** Opening Recorded data block **

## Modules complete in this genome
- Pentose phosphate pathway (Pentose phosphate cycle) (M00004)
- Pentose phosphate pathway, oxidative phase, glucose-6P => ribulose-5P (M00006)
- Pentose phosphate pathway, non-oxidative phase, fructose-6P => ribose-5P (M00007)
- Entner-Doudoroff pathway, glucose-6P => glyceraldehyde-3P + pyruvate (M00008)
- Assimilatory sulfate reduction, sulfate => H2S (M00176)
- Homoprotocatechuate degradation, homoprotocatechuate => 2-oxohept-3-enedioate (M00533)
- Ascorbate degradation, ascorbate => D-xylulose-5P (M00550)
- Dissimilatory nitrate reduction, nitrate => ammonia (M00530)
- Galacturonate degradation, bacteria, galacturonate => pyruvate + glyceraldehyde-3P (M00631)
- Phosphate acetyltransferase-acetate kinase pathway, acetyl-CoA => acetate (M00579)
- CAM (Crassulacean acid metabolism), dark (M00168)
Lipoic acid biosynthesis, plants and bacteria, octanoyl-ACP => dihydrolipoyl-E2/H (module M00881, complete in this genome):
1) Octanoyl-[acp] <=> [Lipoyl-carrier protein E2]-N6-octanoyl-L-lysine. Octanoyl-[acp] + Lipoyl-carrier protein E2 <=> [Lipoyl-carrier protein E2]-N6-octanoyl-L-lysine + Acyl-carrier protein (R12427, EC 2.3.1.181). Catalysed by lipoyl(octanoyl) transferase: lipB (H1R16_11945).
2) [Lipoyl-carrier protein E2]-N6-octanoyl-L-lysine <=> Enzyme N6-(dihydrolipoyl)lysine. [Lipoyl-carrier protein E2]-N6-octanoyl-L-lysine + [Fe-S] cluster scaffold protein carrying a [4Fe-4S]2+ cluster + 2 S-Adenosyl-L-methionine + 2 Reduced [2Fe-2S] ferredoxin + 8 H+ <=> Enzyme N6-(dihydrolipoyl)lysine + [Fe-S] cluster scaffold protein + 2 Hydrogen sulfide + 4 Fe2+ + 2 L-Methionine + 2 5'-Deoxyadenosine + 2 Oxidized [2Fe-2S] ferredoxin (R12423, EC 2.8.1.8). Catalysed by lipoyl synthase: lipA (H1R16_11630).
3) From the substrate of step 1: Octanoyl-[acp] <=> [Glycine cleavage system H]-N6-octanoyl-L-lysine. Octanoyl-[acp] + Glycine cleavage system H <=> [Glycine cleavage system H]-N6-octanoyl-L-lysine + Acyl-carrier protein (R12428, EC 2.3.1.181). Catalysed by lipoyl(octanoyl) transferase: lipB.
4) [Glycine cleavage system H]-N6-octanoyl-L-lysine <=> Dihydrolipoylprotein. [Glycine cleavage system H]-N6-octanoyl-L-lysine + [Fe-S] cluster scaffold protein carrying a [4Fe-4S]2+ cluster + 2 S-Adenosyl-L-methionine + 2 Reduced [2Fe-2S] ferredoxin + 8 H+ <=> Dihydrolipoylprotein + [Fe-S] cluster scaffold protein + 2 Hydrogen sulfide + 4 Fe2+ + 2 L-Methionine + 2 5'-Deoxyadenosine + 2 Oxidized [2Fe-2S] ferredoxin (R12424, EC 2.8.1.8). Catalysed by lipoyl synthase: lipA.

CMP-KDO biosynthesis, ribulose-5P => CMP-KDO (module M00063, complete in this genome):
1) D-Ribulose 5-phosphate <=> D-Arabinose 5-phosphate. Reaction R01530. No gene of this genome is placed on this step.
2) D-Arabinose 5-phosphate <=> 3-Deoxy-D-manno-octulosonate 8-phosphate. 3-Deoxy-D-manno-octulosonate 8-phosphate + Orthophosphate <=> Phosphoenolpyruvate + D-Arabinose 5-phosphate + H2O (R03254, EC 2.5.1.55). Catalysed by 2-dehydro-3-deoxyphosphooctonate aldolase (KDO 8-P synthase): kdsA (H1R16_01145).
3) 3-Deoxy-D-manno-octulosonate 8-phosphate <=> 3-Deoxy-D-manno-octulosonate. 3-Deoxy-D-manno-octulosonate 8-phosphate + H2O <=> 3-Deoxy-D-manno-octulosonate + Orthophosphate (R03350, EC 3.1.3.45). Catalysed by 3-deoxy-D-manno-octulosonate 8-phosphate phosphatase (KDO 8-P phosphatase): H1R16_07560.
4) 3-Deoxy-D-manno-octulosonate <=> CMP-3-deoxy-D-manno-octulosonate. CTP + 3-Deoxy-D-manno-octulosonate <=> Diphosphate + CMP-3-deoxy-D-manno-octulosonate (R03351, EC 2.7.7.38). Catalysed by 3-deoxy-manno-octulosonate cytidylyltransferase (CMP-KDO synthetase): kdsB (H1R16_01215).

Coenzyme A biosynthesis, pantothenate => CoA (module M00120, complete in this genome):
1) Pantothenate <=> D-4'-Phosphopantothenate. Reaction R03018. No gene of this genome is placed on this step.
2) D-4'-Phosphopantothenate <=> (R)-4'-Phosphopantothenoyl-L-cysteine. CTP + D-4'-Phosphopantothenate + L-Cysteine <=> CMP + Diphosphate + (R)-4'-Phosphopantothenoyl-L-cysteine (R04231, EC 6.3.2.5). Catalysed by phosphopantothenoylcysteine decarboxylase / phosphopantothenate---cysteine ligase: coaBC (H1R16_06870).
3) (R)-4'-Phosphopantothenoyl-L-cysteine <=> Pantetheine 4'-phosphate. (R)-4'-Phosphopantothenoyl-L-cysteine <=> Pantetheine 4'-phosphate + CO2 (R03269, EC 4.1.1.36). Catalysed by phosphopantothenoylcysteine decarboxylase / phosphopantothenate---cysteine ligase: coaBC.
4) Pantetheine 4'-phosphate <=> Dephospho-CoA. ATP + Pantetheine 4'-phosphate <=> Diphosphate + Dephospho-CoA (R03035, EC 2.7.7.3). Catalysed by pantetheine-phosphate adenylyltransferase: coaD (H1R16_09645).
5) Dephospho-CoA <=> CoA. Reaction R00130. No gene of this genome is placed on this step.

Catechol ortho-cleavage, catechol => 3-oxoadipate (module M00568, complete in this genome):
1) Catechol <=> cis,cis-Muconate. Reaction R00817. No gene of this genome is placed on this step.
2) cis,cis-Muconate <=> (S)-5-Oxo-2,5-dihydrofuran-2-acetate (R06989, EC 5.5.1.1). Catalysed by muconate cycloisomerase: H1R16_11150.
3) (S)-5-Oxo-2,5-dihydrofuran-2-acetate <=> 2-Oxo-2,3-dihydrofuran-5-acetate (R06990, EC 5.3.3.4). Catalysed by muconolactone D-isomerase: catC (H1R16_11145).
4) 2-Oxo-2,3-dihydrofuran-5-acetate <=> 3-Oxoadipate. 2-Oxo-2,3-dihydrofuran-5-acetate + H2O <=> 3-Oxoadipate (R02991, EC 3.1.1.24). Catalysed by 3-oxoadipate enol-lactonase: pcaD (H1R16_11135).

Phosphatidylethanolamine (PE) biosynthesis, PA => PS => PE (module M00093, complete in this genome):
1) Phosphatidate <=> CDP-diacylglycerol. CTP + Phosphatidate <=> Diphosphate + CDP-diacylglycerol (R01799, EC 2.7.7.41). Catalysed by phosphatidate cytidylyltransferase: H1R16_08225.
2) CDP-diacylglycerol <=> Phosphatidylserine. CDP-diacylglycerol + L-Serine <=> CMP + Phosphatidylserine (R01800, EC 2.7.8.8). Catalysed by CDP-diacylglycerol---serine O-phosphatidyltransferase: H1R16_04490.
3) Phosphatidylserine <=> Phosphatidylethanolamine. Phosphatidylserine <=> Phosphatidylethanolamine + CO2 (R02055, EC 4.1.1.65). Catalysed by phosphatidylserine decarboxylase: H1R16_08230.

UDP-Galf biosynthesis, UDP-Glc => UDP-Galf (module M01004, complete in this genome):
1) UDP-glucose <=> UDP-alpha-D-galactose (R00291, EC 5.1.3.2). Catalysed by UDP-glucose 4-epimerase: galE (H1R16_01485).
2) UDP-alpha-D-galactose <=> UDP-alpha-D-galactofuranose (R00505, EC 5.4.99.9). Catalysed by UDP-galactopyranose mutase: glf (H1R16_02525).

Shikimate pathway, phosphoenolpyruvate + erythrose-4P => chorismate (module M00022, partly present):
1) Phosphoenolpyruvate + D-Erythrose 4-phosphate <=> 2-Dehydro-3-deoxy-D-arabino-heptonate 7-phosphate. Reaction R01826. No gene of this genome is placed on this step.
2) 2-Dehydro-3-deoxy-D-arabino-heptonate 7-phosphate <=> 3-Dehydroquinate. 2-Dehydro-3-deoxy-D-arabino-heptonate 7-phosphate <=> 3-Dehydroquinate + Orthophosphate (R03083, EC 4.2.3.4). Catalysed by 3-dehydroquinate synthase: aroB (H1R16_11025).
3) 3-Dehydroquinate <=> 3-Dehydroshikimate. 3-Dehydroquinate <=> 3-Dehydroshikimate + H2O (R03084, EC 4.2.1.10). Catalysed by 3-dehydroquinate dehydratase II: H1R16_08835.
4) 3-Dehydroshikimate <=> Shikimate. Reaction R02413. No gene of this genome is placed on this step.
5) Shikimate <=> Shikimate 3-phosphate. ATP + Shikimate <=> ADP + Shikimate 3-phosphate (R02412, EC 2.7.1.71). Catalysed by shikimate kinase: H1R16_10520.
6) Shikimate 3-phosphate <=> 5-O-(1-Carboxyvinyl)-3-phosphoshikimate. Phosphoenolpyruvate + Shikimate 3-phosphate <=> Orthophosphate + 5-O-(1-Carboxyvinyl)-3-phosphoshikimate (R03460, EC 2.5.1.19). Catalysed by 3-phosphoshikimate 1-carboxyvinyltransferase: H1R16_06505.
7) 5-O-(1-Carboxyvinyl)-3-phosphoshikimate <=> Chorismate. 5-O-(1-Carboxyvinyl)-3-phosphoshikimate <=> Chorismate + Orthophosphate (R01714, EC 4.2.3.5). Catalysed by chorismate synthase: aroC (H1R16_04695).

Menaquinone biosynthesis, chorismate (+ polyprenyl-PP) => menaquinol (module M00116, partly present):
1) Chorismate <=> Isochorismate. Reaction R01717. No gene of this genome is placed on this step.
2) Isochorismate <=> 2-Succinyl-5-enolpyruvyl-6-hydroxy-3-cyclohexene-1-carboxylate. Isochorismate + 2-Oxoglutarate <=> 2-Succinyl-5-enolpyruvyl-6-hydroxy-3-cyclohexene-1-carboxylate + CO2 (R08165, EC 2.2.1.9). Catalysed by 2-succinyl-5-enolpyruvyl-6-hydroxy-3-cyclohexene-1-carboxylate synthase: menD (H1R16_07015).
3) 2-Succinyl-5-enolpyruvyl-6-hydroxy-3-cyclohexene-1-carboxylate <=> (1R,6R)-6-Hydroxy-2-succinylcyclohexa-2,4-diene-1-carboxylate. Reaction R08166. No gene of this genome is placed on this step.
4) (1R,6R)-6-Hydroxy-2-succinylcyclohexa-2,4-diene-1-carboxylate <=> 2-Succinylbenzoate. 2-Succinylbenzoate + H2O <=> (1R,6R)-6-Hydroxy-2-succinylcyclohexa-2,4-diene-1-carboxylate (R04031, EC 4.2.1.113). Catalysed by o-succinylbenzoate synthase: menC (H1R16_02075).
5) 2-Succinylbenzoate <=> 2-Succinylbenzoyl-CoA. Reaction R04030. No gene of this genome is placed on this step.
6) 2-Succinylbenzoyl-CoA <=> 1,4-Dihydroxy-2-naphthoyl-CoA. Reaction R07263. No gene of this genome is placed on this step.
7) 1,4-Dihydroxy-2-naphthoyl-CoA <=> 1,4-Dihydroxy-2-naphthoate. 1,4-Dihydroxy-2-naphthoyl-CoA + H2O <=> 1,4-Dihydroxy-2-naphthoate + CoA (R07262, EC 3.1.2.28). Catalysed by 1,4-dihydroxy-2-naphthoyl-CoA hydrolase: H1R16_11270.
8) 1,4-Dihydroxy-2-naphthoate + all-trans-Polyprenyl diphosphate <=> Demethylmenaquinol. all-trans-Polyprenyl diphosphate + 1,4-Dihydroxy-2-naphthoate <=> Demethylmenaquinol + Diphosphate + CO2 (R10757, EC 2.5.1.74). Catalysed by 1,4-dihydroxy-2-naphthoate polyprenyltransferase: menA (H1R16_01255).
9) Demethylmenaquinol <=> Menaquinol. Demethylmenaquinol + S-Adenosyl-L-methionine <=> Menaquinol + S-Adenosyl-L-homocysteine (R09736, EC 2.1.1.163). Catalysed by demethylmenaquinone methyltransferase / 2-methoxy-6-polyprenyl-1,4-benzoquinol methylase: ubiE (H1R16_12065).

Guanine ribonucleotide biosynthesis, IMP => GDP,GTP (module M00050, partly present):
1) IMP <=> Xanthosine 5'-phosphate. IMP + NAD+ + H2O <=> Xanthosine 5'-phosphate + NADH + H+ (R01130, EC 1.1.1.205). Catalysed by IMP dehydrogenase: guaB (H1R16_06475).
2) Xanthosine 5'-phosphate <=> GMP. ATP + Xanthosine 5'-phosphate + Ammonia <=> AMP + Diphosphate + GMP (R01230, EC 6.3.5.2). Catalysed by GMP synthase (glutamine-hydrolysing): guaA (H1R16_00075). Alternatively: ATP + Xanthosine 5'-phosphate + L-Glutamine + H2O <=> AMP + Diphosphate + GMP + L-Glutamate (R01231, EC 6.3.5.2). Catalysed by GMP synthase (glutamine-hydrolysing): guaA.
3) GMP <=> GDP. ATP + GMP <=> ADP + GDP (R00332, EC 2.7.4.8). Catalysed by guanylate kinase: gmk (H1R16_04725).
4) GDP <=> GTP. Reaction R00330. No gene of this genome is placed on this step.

** Closing Recorded data block **

= Requirement =
Return, please, the lines of the data from the first through the line containing "3) From the", both kept, exactly as they stand and nothing more.

= Exercise output =
## Modules complete in this genome
- Pentose phosphate pathway (Pentose phosphate cycle) (M00004)
- Pentose phosphate pathway, oxidative phase, glucose-6P => ribulose-5P (M00006)
- Pentose phosphate pathway, non-oxidative phase, fructose-6P => ribose-5P (M00007)
- Entner-Doudoroff pathway, glucose-6P => glyceraldehyde-3P + pyruvate (M00008)
- Assimilatory sulfate reduction, sulfate => H2S (M00176)
- Homoprotocatechuate degradation, homoprotocatechuate => 2-oxohept-3-enedioate (M00533)
- Ascorbate degradation, ascorbate => D-xylulose-5P (M00550)
- Dissimilatory nitrate reduction, nitrate => ammonia (M00530)
- Galacturonate degradation, bacteria, galacturonate => pyruvate + glyceraldehyde-3P (M00631)
- Phosphate acetyltransferase-acetate kinase pathway, acetyl-CoA => acetate (M00579)
- CAM (Crassulacean acid metabolism), dark (M00168)
Lipoic acid biosynthesis, plants and bacteria, octanoyl-ACP => dihydrolipoyl-E2/H (module M00881, complete in this genome):
1) Octanoyl-[acp] <=> [Lipoyl-carrier protein E2]-N6-octanoyl-L-lysine. Octanoyl-[acp] + Lipoyl-carrier protein E2 <=> [Lipoyl-carrier protein E2]-N6-octanoyl-L-lysine + Acyl-carrier protein (R12427, EC 2.3.1.181). Catalysed by lipoyl(octanoyl) transferase: lipB (H1R16_11945).
2) [Lipoyl-carrier protein E2]-N6-octanoyl-L-lysine <=> Enzyme N6-(dihydrolipoyl)lysine. [Lipoyl-carrier protein E2]-N6-octanoyl-L-lysine + [Fe-S] cluster scaffold protein carrying a [4Fe-4S]2+ cluster + 2 S-Adenosyl-L-methionine + 2 Reduced [2Fe-2S] ferredoxin + 8 H+ <=> Enzyme N6-(dihydrolipoyl)lysine + [Fe-S] cluster scaffold protein + 2 Hydrogen sulfide + 4 Fe2+ + 2 L-Methionine + 2 5'-Deoxyadenosine + 2 Oxidized [2Fe-2S] ferredoxin (R12423, EC 2.8.1.8). Catalysed by lipoyl synthase: lipA (H1R16_11630).
3) From the substrate of step 1: Octanoyl-[acp] <=> [Glycine cleavage system H]-N6-octanoyl-L-lysine. Octanoyl-[acp] + Glycine cleavage system H <=> [Glycine cleavage system H]-N6-octanoyl-L-lysine + Acyl-carrier protein (R12428, EC 2.3.1.181). Catalysed by lipoyl(octanoyl) transferase: lipB.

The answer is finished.